### Your assignment
For the data below, restate word for word only the lines from the line containing "(26) 3-Oxohexadecanoyl-[acp] <=>" through the line containing "(27) (3R)-3-Hydroxypalmitoyl-[acyl-carrier protein]", both ends included.
** Source information follows **
Fatty acid biosynthesis, elongation (module M00083, complete in this genome)
(1) Acetyl-[acyl-carrier protein] + Malonyl-[acyl-carrier protein] => Acetoacetyl-[acp]. Acetyl-[acyl-carrier protein] + Malonyl-[acyl-carrier protein] <=> Acetoacetyl-[acp] + CO2 + Acyl-carrier protein (R04355, EC 2.3.1.179). Catalysed by 3-oxoacyl-[acyl-carrier-protein] synthase II: fabF (TMO_0490), fabF (TMO_1543), fabF (TMO_1863).
(2) Acetoacetyl-[acp] <=> (3R)-3-Hydroxybutanoyl-[acyl-carrier protein]. (3R)-3-Hydroxybutanoyl-[acyl-carrier protein] + NADP+ <=> Acetoacetyl-[acp] + NADPH + H+ (R04533, EC 1.1.1.100). Catalysed by 3-oxoacyl-[acyl-carrier protein] reductase: fabG (TMO_0600), TMO_0978, nodG (TMO_1865), fabG (TMO_2839), fabG (TMO_3257), TMO_c0537, TMO_c0839.
(3) (3R)-3-Hydroxybutanoyl-[acyl-carrier protein] <=> But-2-enoyl-[acyl-carrier protein]. (3R)-3-Hydroxybutanoyl-[acyl-carrier protein] <=> But-2-enoyl-[acyl-carrier protein] + H2O (R04428, EC 4.2.1.59). Catalysed by 3-hydroxyacyl-[acyl-carrier-protein] dehydratase: fabZ (TMO_1771).
(4) But-2-enoyl-[acyl-carrier protein] <=> Butyryl-[acp]. Butyryl-[acp] + NAD+ <=> But-2-enoyl-[acyl-carrier protein] + NADH + H+ (R04429, EC 1.3.1.9). Catalysed by enoyl-[acyl-carrier protein] reductase I: TMO_0984, TMO_2256. Alternatively: Butyryl-[acp] + NADP+ <=> But-2-enoyl-[acyl-carrier protein] + NADPH + H+ (R04430, EC 1.3.1.10). Catalysed by enoyl-[acyl-carrier protein] reductase I: TMO_0984, TMO_2256.
(5) Butyryl-[acp] + Malonyl-[acyl-carrier protein] => 3-Oxohexanoyl-[acp]. Butyryl-[acp] + Malonyl-[acyl-carrier protein] <=> 3-Oxohexanoyl-[acp] + CO2 + Acyl-carrier protein (R04952, EC 2.3.1.179). Catalysed by 3-oxoacyl-[acyl-carrier-protein] synthase II: fabF.
(6) 3-Oxohexanoyl-[acp] <=> (3R)-3-Hydroxyhexanoyl-[acyl-carrier protein]. (3R)-3-Hydroxyhexanoyl-[acyl-carrier protein] + NADP+ <=> 3-Oxohexanoyl-[acp] + NADPH + H+ (R04953, EC 1.1.1.100). Catalysed by 3-oxoacyl-[acyl-carrier protein] reductase: fabG, TMO_0978, nodG, TMO_c0537, TMO_c0839.
(7) (3R)-3-Hydroxyhexanoyl-[acyl-carrier protein] <=> trans-Hex-2-enoyl-[acp]. (3R)-3-Hydroxyhexanoyl-[acyl-carrier protein] <=> trans-Hex-2-enoyl-[acp] + H2O (R04954, EC 4.2.1.59). Catalysed by 3-hydroxyacyl-[acyl-carrier-protein] dehydratase: fabZ.
(8) trans-Hex-2-enoyl-[acp] <=> Hexanoyl-[acp]. Hexanoyl-[acp] + NAD+ <=> trans-Hex-2-enoyl-[acp] + NADH + H+ (R04955, EC 1.3.1.9). Catalysed by enoyl-[acyl-carrier protein] reductase I: TMO_0984, TMO_2256. Alternatively: Hexanoyl-[acp] + NADP+ <=> trans-Hex-2-enoyl-[acp] + NADPH + H+ (R04956, EC 1.3.1.10). Catalysed by enoyl-[acyl-carrier protein] reductase I: TMO_0984, TMO_2256.
(9) Hexanoyl-[acp] + Malonyl-[acyl-carrier protein] => 3-Oxooctanoyl-[acp]. Hexanoyl-[acp] + Malonyl-[acyl-carrier protein] <=> 3-Oxooctanoyl-[acp] + CO2 + Acyl-carrier protein (R04957, EC 2.3.1.179). Catalysed by 3-oxoacyl-[acyl-carrier-protein] synthase II: fabF.
(10) 3-Oxooctanoyl-[acp] <=> (3R)-3-Hydroxyoctanoyl-[acyl-carrier protein]. (3R)-3-Hydroxyoctanoyl-[acyl-carrier protein] + NADP+ <=> 3-Oxooctanoyl-[acp] + NADPH + H+ (R04536, EC 1.1.1.100). Catalysed by 3-oxoacyl-[acyl-carrier protein] reductase: fabG, TMO_0978, nodG, TMO_c0537, TMO_c0839.
(11) (3R)-3-Hydroxyoctanoyl-[acyl-carrier protein] <=> trans-Oct-2-enoyl-[acp]. (3R)-3-Hydroxyoctanoyl-[acyl-carrier protein] <=> trans-Oct-2-enoyl-[acp] + H2O (R04537, EC 4.2.1.59). Catalysed by 3-hydroxyacyl-[acyl-carrier-protein] dehydratase: fabZ.
(12) trans-Oct-2-enoyl-[acp] <=> Octanoyl-[acp]. Octanoyl-[acp] + NAD+ <=> trans-Oct-2-enoyl-[acp] + NADH + H+ (R04958, EC 1.3.1.9). Catalysed by enoyl-[acyl-carrier protein] reductase I: TMO_0984, TMO_2256. Alternatively: Octanoyl-[acp] + NADP+ <=> trans-Oct-2-enoyl-[acp] + NADPH + H+ (R04959, EC 1.3.1.10). Catalysed by enoyl-[acyl-carrier protein] reductase I: TMO_0984, TMO_2256.
(13) Octanoyl-[acp] + Malonyl-[acyl-carrier protein] => 3-Oxodecanoyl-[acp]. Octanoyl-[acp] + Malonyl-[acyl-carrier protein] <=> 3-Oxodecanoyl-[acp] + CO2 + Acyl-carrier protein (R04960, EC 2.3.1.179). Catalysed by 3-oxoacyl-[acyl-carrier-protein] synthase II: fabF.
(14) 3-Oxodecanoyl-[acp] <=> (3R)-3-Hydroxydecanoyl-[acyl-carrier protein]. (3R)-3-Hydroxydecanoyl-[acyl-carrier protein] + NADP+ <=> 3-Oxodecanoyl-[acp] + NADPH (R04534, EC 1.1.1.100). Catalysed by 3-oxoacyl-[acyl-carrier protein] reductase: fabG, TMO_0978, nodG, TMO_c0537, TMO_c0839.
(15) (3R)-3-Hydroxydecanoyl-[acyl-carrier protein] <=> trans-Dec-2-enoyl-[acp]. (3R)-3-Hydroxydecanoyl-[acyl-carrier protein] <=> trans-Dec-2-enoyl-[acp] + H2O (R04535, EC 4.2.1.59). Catalysed by 3-hydroxyacyl-[acyl-carrier-protein] dehydratase: fabZ.
(16) trans-Dec-2-enoyl-[acp] <=> Decanoyl-[acp]. Decanoyl-[acp] + NAD+ <=> trans-Dec-2-enoyl-[acp] + NADH + H+ (R04961, EC 1.3.1.9). Catalysed by enoyl-[acyl-carrier protein] reductase I: TMO_0984, TMO_2256. Alternatively: Decanoyl-[acp] + NADP+ <=> trans-Dec-2-enoyl-[acp] + NADPH + H+ (R04962, EC 1.3.1.10). Catalysed by enoyl-[acyl-carrier protein] reductase I: TMO_0984, TMO_2256.
(17) Decanoyl-[acp] + Malonyl-[acyl-carrier protein] => 3-Oxododecanoyl-[acp]. Decanoyl-[acp] + Malonyl-[acyl-carrier protein] <=> 3-Oxododecanoyl-[acp] + CO2 + Acyl-carrier protein (R04963, EC 2.3.1.179). Catalysed by 3-oxoacyl-[acyl-carrier-protein] synthase II: fabF.
(18) 3-Oxododecanoyl-[acp] <=> (3R)-3-Hydroxydodecanoyl-[acyl-carrier protein]. (3R)-3-Hydroxydodecanoyl-[acyl-carrier protein] + NADP+ <=> 3-Oxododecanoyl-[acp] + NADPH + H+ (R04964, EC 1.1.1.100). Catalysed by 3-oxoacyl-[acyl-carrier protein] reductase: fabG, TMO_0978, nodG, TMO_c0537, TMO_c0839.
(19) (3R)-3-Hydroxydodecanoyl-[acyl-carrier protein] <=> trans-Dodec-2-enoyl-[acp]. (3R)-3-Hydroxydodecanoyl-[acyl-carrier protein] <=> trans-Dodec-2-enoyl-[acp] + H2O (R04965, EC 4.2.1.59). Catalysed by 3-hydroxyacyl-[acyl-carrier-protein] dehydratase: fabZ.
(20) trans-Dodec-2-enoyl-[acp] <=> Dodecanoyl-[acyl-carrier protein]. Dodecanoyl-[acyl-carrier protein] + NAD+ <=> trans-Dodec-2-enoyl-[acp] + NADH + H+ (R04724, EC 1.3.1.9). Catalysed by enoyl-[acyl-carrier protein] reductase I: TMO_0984, TMO_2256. Alternatively: Dodecanoyl-[acyl-carrier protein] + NADP+ <=> trans-Dodec-2-enoyl-[acp] + NADPH + H+ (R04725, EC 1.3.1.10). Catalysed by enoyl-[acyl-carrier protein] reductase I: TMO_0984, TMO_2256.
(21) Dodecanoyl-[acyl-carrier protein] + Malonyl-[acyl-carrier protein] => 3-Oxotetradecanoyl-[acp]. Dodecanoyl-[acyl-carrier protein] + Malonyl-[acyl-carrier protein] <=> 3-Oxotetradecanoyl-[acp] + CO2 + Acyl-carrier protein (R04726, EC 2.3.1.179). Catalysed by 3-oxoacyl-[acyl-carrier-protein] synthase II: fabF.
(22) 3-Oxotetradecanoyl-[acp] <=> (3R)-3-Hydroxytetradecanoyl-[acyl-carrier protein]. (3R)-3-Hydroxytetradecanoyl-[acyl-carrier protein] + NADP+ <=> 3-Oxotetradecanoyl-[acp] + NADPH + H+ (R04566, EC 1.1.1.100). Catalysed by 3-oxoacyl-[acyl-carrier protein] reductase: fabG, TMO_0978, nodG, TMO_c0537, TMO_c0839.
(23) (3R)-3-Hydroxytetradecanoyl-[acyl-carrier protein] <=> trans-Tetradec-2-enoyl-[acp]. (3R)-3-Hydroxytetradecanoyl-[acyl-carrier protein] <=> trans-Tetradec-2-enoyl-[acp] + H2O (R04568, EC 4.2.1.59). Catalysed by 3-hydroxyacyl-[acyl-carrier-protein] dehydratase: fabZ.
(24) trans-Tetradec-2-enoyl-[acp] <=> Tetradecanoyl-[acp]. Tetradecanoyl-[acp] + NAD+ <=> trans-Tetradec-2-enoyl-[acp] + NADH + H+ (R04966, EC 1.3.1.9). Catalysed by enoyl-[acyl-carrier protein] reductase I: TMO_0984, TMO_2256. Alternatively: Tetradecanoyl-[acp] + NADP+ <=> trans-Tetradec-2-enoyl-[acp] + NADPH + H+ (R04967, EC 1.3.1.10). Catalysed by enoyl-[acyl-carrier protein] reductase I: TMO_0984, TMO_2256.
(25) Tetradecanoyl-[acp] + Malonyl-[acyl-carrier protein] => 3-Oxohexadecanoyl-[acp]. Tetradecanoyl-[acp] + Malonyl-[acyl-carrier protein] <=> 3-Oxohexadecanoyl-[acp] + CO2 + Acyl-carrier protein (R04968, EC 2.3.1.179). Catalysed by 3-oxoacyl-[acyl-carrier-protein] synthase II: fabF.
(26) 3-Oxohexadecanoyl-[acp] <=> (3R)-3-Hydroxypalmitoyl-[acyl-carrier protein]. (3R)-3-Hydroxypalmitoyl-[acyl-carrier protein] + NADP+ <=> 3-Oxohexadecanoyl-[acp] + NADPH + H+ (R04543, EC 1.1.1.100). Catalysed by 3-oxoacyl-[acyl-carrier protein] reductase: fabG, TMO_0978, nodG, TMO_c0537, TMO_c0839.
(27) (3R)-3-Hydroxypalmitoyl-[acyl-carrier protein] <=> trans-Hexadec-2-enoyl-[acp]. (3R)-3-Hydroxypalmitoyl-[acyl-carrier protein] <=> trans-Hexadec-2-enoyl-[acp] + H2O (R04544, EC 4.2.1.59). Catalysed by 3-hydroxyacyl-[acyl-carrier-protein] dehydratase: fabZ.
(28) trans-Hexadec-2-enoyl-[acp] <=> Hexadecanoyl-[acp]. Hexadecanoyl-[acp] + NAD+ <=> trans-Hexadec-2-enoyl-[acp] + NADH + H+ (R04969, EC 1.3.1.9). Catalysed by enoyl-[acyl-carrier protein] reductase I: TMO_0984, TMO_2256. Alternatively: Hexadecanoyl-[acp] + NADP+ <=> trans-Hexadec-2-enoyl-[acp] + NADPH + H+ (R04970, EC 1.3.1.10). Catalysed by enoyl-[acyl-carrier protein] reductase I: TMO_0984, TMO_2256.

Fatty acid biosynthesis, initiation (module M00082, complete in this genome)
(1) Acetyl-CoA <=> Malonyl-CoA. ATP + Acetyl-CoA + HCO3- <=> ADP + Orthophosphate + Malonyl-CoA (R00742, EC 6.4.1.2). Catalysed by acetyl-CoA carboxylase, biotin carboxylase subunit: accC (TMO_1151), TMO_c0733; acetyl-CoA carboxylase carboxyl transferase subunit alpha: accA (TMO_0351); acetyl-CoA carboxylase carboxyl transferase subunit beta: accD (TMO_3236); acetyl-CoA carboxylase biotin carboxyl carrier protein: TMO_1152, accB (TMO_c0732), TMO_c0823.
(2) Malonyl-CoA => Malonyl-[acyl-carrier protein]. Malonyl-CoA + Acyl-carrier protein <=> CoA + Malonyl-[acyl-carrier protein] (R01626, EC 2.3.1.39). Catalysed by [acyl-carrier-protein] S-malonyltransferase: fabD (TMO_1866).
(3) From the substrate of step 1: Acetyl-CoA => Acetyl-[acyl-carrier protein]. Reaction R01624. No gene of this genome is placed on this step.
(4) Acetyl-[acyl-carrier protein] + Malonyl-[acyl-carrier protein] => Acetoacetyl-[acp]. Reaction R04355 (fabF), as in step 1 of module M00083.
  Alternative to steps 3-4: Acetyl-CoA + Malonyl-[acyl-carrier protein] => Acetoacetyl-[acp]. Acetyl-CoA + Malonyl-[acyl-carrier protein] <=> Acetoacetyl-[acp] + CoA + CO2 (R10707, EC 2.3.1.180). Catalysed by 3-oxoacyl-[acyl-carrier-protein] synthase III: fabH (TMO_1810).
** End of Source information **
### Solved exercise
(26) 3-Oxohexadecanoyl-[acp] <=> (3R)-3-Hydroxypalmitoyl-[acyl-carrier protein]. (3R)-3-Hydroxypalmitoyl-[acyl-carrier protein] + NADP+ <=> 3-Oxohexadecanoyl-[acp] + NADPH + H+ (R04543, EC 1.1.1.100). Catalysed by 3-oxoacyl-[acyl-carrier protein] reductase: fabG, TMO_0978, nodG, TMO_c0537, TMO_c0839.
(27) (3R)-3-Hydroxypalmitoyl-[acyl-carrier protein] <=> trans-Hexadec-2-enoyl-[acp]. (3R)-3-Hydroxypalmitoyl-[acyl-carrier protein] <=> trans-Hexadec-2-enoyl-[acp] + H2O (R04544, EC 4.2.1.59). Catalysed by 3-hydroxyacyl-[acyl-carrier-protein] dehydratase: fabZ.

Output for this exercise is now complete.